Miss Plumtartt is so pretty and such a fine girl. She could ask me to carry an armful of angry pit vipers, and I wouldn’t hesitate nor complain.

“This is kind of an awkward little box, ain’t it? It’s about twelve inches long and three inches square.”

Miss Plumtartt snaps her head toward the door. A wave of despair passes over her lovely features.

At the same time I hear our horse scream out in mad terror.

“Come on, Miss Plumtartt, you and me better skidaddle.”

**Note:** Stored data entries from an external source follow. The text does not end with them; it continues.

One subsystem of AGORA2 Brachyspira aalborgi PC4597II, a genome-scale metabolic model of Brachyspira aalborgi PC4597II, version 2.01: 8 reactions and 6 genes.

1. 5aizc decarboxylase, EC 4.1.1.21
   5-amino-1-(5-phospho-D-ribosyl)imidazole-4-carboxylate + H+ => 5-amino-1-(5-phospho-D-ribosyl)imidazole + CO2  (cytosol)
   Genes: (Brachyspira_aalborgi_PC4597II__.RAST.CDS.1917 and unknown gene) or Brachyspira_aalborgi_PC4597II__.RAST.CDS.1917
   MetaNetX MNXR81638

2. 5-Nucleotidase (IMP), EC 3.1.3.5, 3.1.3.99
   H2O + IMP => Inosine + phosphate  (cytosol)
   Genes: Brachyspira_aalborgi_PC4597II__.RAST.CDS.344 or Brachyspira_aalborgi_PC4597II__.RAST.CDS.1696
   Rhea 27721; KEGG R01126; MetaNetX MNXR102030

3. Purine-Nucleoside Phosphorylase (Inosine), EC 2.4.2.1, 2.4.2.15
   Inosine + phosphate <=> Hypoxanthine + alpha-D-Ribose 1-phosphate  (cytosol)
   Genes: Brachyspira_aalborgi_PC4597II__.RAST.CDS.376
   Rhea 27649; KEGG R01863; MetaNetX MNXR103347

4. Purine-Nucleoside Phosphorylase (Deoxyinosine), EC 2.4.2.1, 2.4.2.4
   Deoxyinosine + phosphate <=> 2-Deoxy-D-ribose 1-phosphate + Hypoxanthine  (cytosol)
   Genes: Brachyspira_aalborgi_PC4597II__.RAST.CDS.376
   Rhea 27753; KEGG R02748; MetaNetX MNXR103348

5. Purine-Nucleoside Phosphorylase (Deoxyadenosine), EC 2.4.2.1
   2-deoxyadenosine + phosphate <=> 2-Deoxy-D-ribose 1-phosphate + Adenine  (cytosol)
   Genes: Brachyspira_aalborgi_PC4597II__.RAST.CDS.376
   Rhea 27745; KEGG R02557; MetaNetX MNXR103344

6. Purine-Nucleoside Phosphorylase (Deoxyguanosine), EC 2.4.2.1, 2.4.2.4
   Deoxyguanosine + phosphate <=> 2-Deoxy-D-ribose 1-phosphate + Guanine  (cytosol)
   Genes: Brachyspira_aalborgi_PC4597II__.RAST.CDS.376
   Rhea 27741; KEGG R01969; MetaNetX MNXR103346

7. Purine-Nucleoside Phosphorylase (Guanosine), EC 2.4.2.1, 2.4.2.15
   Guanosine + phosphate <=> Guanine + alpha-D-Ribose 1-phosphate  (cytosol)
   Genes: Brachyspira_aalborgi_PC4597II__.RAST.CDS.376
   Rhea 13236; KEGG R02147; MetaNetX MNXR103345

8. Xanthine phosphoribosyltransferase, reversible, EC 2.4.2.22, 2.4.2.8
   Diphosphate + Xanthosine 5-phosphate <=> 5-Phospho-alpha-D-ribose 1-diphosphate + Xanthine  (cytosol)
   Genes: Brachyspira_aalborgi_PC4597II__.RAST.CDS.881 or Brachyspira_aalborgi_PC4597II__.RAST.CDS.1009
   MetaNetX MNXR70076

Subsystem: Purine catabolism
# Phytohormone action > brassinosteroid > conjugation and degradation

Organism: Lonicera japonica
Source: MapMan bin assignment (PLAZA 5.0)

Phytohormone action > brassinosteroid > conjugation and degradation > brassinosteroid hydroxylase (CYP72B) (1):
Lj5A67T58

Identifier: 11.3.3
Parent terms: is a Phytohormone action > brassinosteroid
Child terms with annotated genes: Phytohormone action > brassinosteroid > conjugation and degradation > brassinosteroid hydroxylase (CYP72B) (1)
# Phytohormone action > ethylene > biosynthesis > 1-aminocyclopropane-1-carboxylate (ACC) oxidase

Organism: Triticum aestivum
Source: MapMan bin assignment (PLAZA 5.0)

Genes assigned to this bin (31):
- LOC123121702 (1-aminocyclopropane-1-carboxylate oxidase 1)
- LOC123138395 (1-aminocyclopropane-1-carboxylate oxidase 1)
- LOC123180499 (1-aminocyclopropane-1-carboxylate oxidase)
- LOC123145647 (1-aminocyclopropane-1-carboxylate oxidase 1)
- LOC123131506 (1-aminocyclopropane-1-carboxylate oxidase-like)
- LOC123158434 (1-aminocyclopropane-1-carboxylate oxidase 1)
- LOC123191186 (1-aminocyclopropane-1-carboxylate oxidase)
- LOC123166803 (1-aminocyclopropane-1-carboxylate oxidase 1-like)
- LOC123148051 (1-aminocyclopropane-1-carboxylate oxidase 1)
- LOC123134621 (1-aminocyclopropane-1-carboxylate oxidase 3)
- LOC123099646 (1-aminocyclopropane-1-carboxylate oxidase)
- LOC123128530 (1-aminocyclopropane-1-carboxylate oxidase 3)
- LOC123163108 (1-aminocyclopropane-1-carboxylate oxidase 1)
- LOC123112163 (1-aminocyclopropane-1-carboxylate oxidase 1)
- LOC123128531 (1-aminocyclopropane-1-carboxylate oxidase 3)
- LOC123112162 (1-aminocyclopropane-1-carboxylate oxidase 1)
- LOC123112615 (1-aminocyclopropane-1-carboxylate oxidase)
- LOC123180500 (1-aminocyclopropane-1-carboxylate oxidase)
- LOC123082206 (1-aminocyclopropane-1-carboxylate oxidase)
- LOC123170011 (1-aminocyclopropane-1-carboxylate oxidase 1)
- LOC123121703 (1-aminocyclopropane-1-carboxylate oxidase 1)
- LOC123145650 (1-aminocyclopropane-1-carboxylate oxidase 1)
- LOC123145648 (1-aminocyclopropane-1-carboxylate oxidase 1)
- LOC123191167 (1-aminocyclopropane-1-carboxylate oxidase)
- LOC123138396 (1-aminocyclopropane-1-carboxylate oxidase 1)
- LOC123112607 (1-aminocyclopropane-1-carboxylate oxidase)
- LOC123103933 (1-aminocyclopropane-1-carboxylate oxidase 1)
- LOC123128527 (1-aminocyclopropane-1-carboxylate oxidase 1)
- LOC123103934 (1-aminocyclopropane-1-carboxylate oxidase 1)
- LOC123138397 (1-aminocyclopropane-1-carboxylate oxidase 1)
- LOC123138394 (1-aminocyclopropane-1-carboxylate oxidase 1)

Identifier: 11.5.1.2
Parent terms: is a Phytohormone action > ethylene > biosynthesis
One subsystem of Path2Models BMID000000141477, a genome-scale metabolic model of Tuber melanosporum (strain Mel28): 1 reaction and 1 gene.
The model assigns no subsystems; reactions are grouped by the KEGG pathway of their KEGG reaction. Arrows are two-way because the pipeline did not curate directions.

1. delta2-isopentenyl-diphosphate:tRNA isopentenyltransferase, EC 2.5.1.75, 2.5.1.8
   Dimethylallyl diphosphate + polynucleotide <-> diphosphate(3-) + tRNA containing 6-isopentenyladenosine  (intracellular)
   Genes: GSTUM_00006111001
   KEGG R01122

Subsystem: Zeatin biosynthesis
# Chromatin organisation > DNA methylation > RNA-independent DNA methylation

Organism: Erigeron canadensis
Source: MapMan bin assignment (PLAZA 5.0)

Chromatin organisation > DNA methylation > RNA-independent DNA methylation > chromatin remodeling factor (DDM1) (1):
ECA238G3434

Chromatin organisation > DNA methylation > RNA-independent DNA methylation > DNA methyltransferase (MET) (1):
- ECA236G0624

Chromatin organisation > DNA methylation > RNA-independent DNA methylation > regulatory cofactor (ORTH/VIM) (2):
- ECA246G1936
- ECA246G1510

Chromatin organisation > DNA methylation > RNA-independent DNA methylation > DNA chromomethylase (CMT) (6):
ECA240G1280, ECA246G0530, ECA246G0534, ECA246G0767, ECA246G3701, ECA247G0380

Chromatin organisation > DNA methylation > RNA-independent DNA methylation > ASI1-AIPP1-EDM2 chromatin silencing regulator complex (6):
ECA233G2585, ECA234G2614, ECA238G0498, ECA240G2091, ECA246G3227, ECA246G3961

Chromatin organisation > DNA methylation > RNA-independent DNA methylation > BRAT1-BRP1 anti-silencing regulator complex (2):
- ECA240G2408
- ECA240G1160

Identifier: 12.5.2
Parent terms: is a Chromatin organisation > DNA methylation
Child terms with annotated genes: Chromatin organisation > DNA methylation > RNA-independent DNA methylation > chromatin remodeling factor (DDM1) (1); Chromatin organisation > DNA methylation > RNA-independent DNA methylation > DNA methyltransferase (MET) (1); Chromatin organisation > DNA methylation > RNA-independent DNA methylation > regulatory cofactor (ORTH/VIM) (2); Chromatin organisation > DNA methylation > RNA-independent DNA methylation > DNA chromomethylase (CMT) (6); Chromatin organisation > DNA methylation > RNA-independent DNA methylation > ASI1-AIPP1-EDM2 chromatin silencing regulator complex (6); Chromatin organisation > DNA methylation > RNA-independent DNA methylation > BRAT1-BRP1 anti-silencing regulator complex (2)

I grab Miss Plumtartt by the hand and pull her from the chapel. Miss Plumtartt led the way in, but with my sense of direction and urgency, I have decided to lead the way out. We fly to an outside door. I hurriedly unlock it and pull.

The door opens an inch.

I put my boot to the wall and pull with strength. The door slowly opens another couple of inches, but stops. Some horrible, glue-like substance holds the portal fast. A thick, sticky, organic rope-like material criss crosses the doorway in many places from the outside and refuses to let the door be swung inward. We can hear rapid movement outside and upon the house. A frenetic and freakish scuttling resounds through the old stones as something big scurries about the mansion with inconceivable speed.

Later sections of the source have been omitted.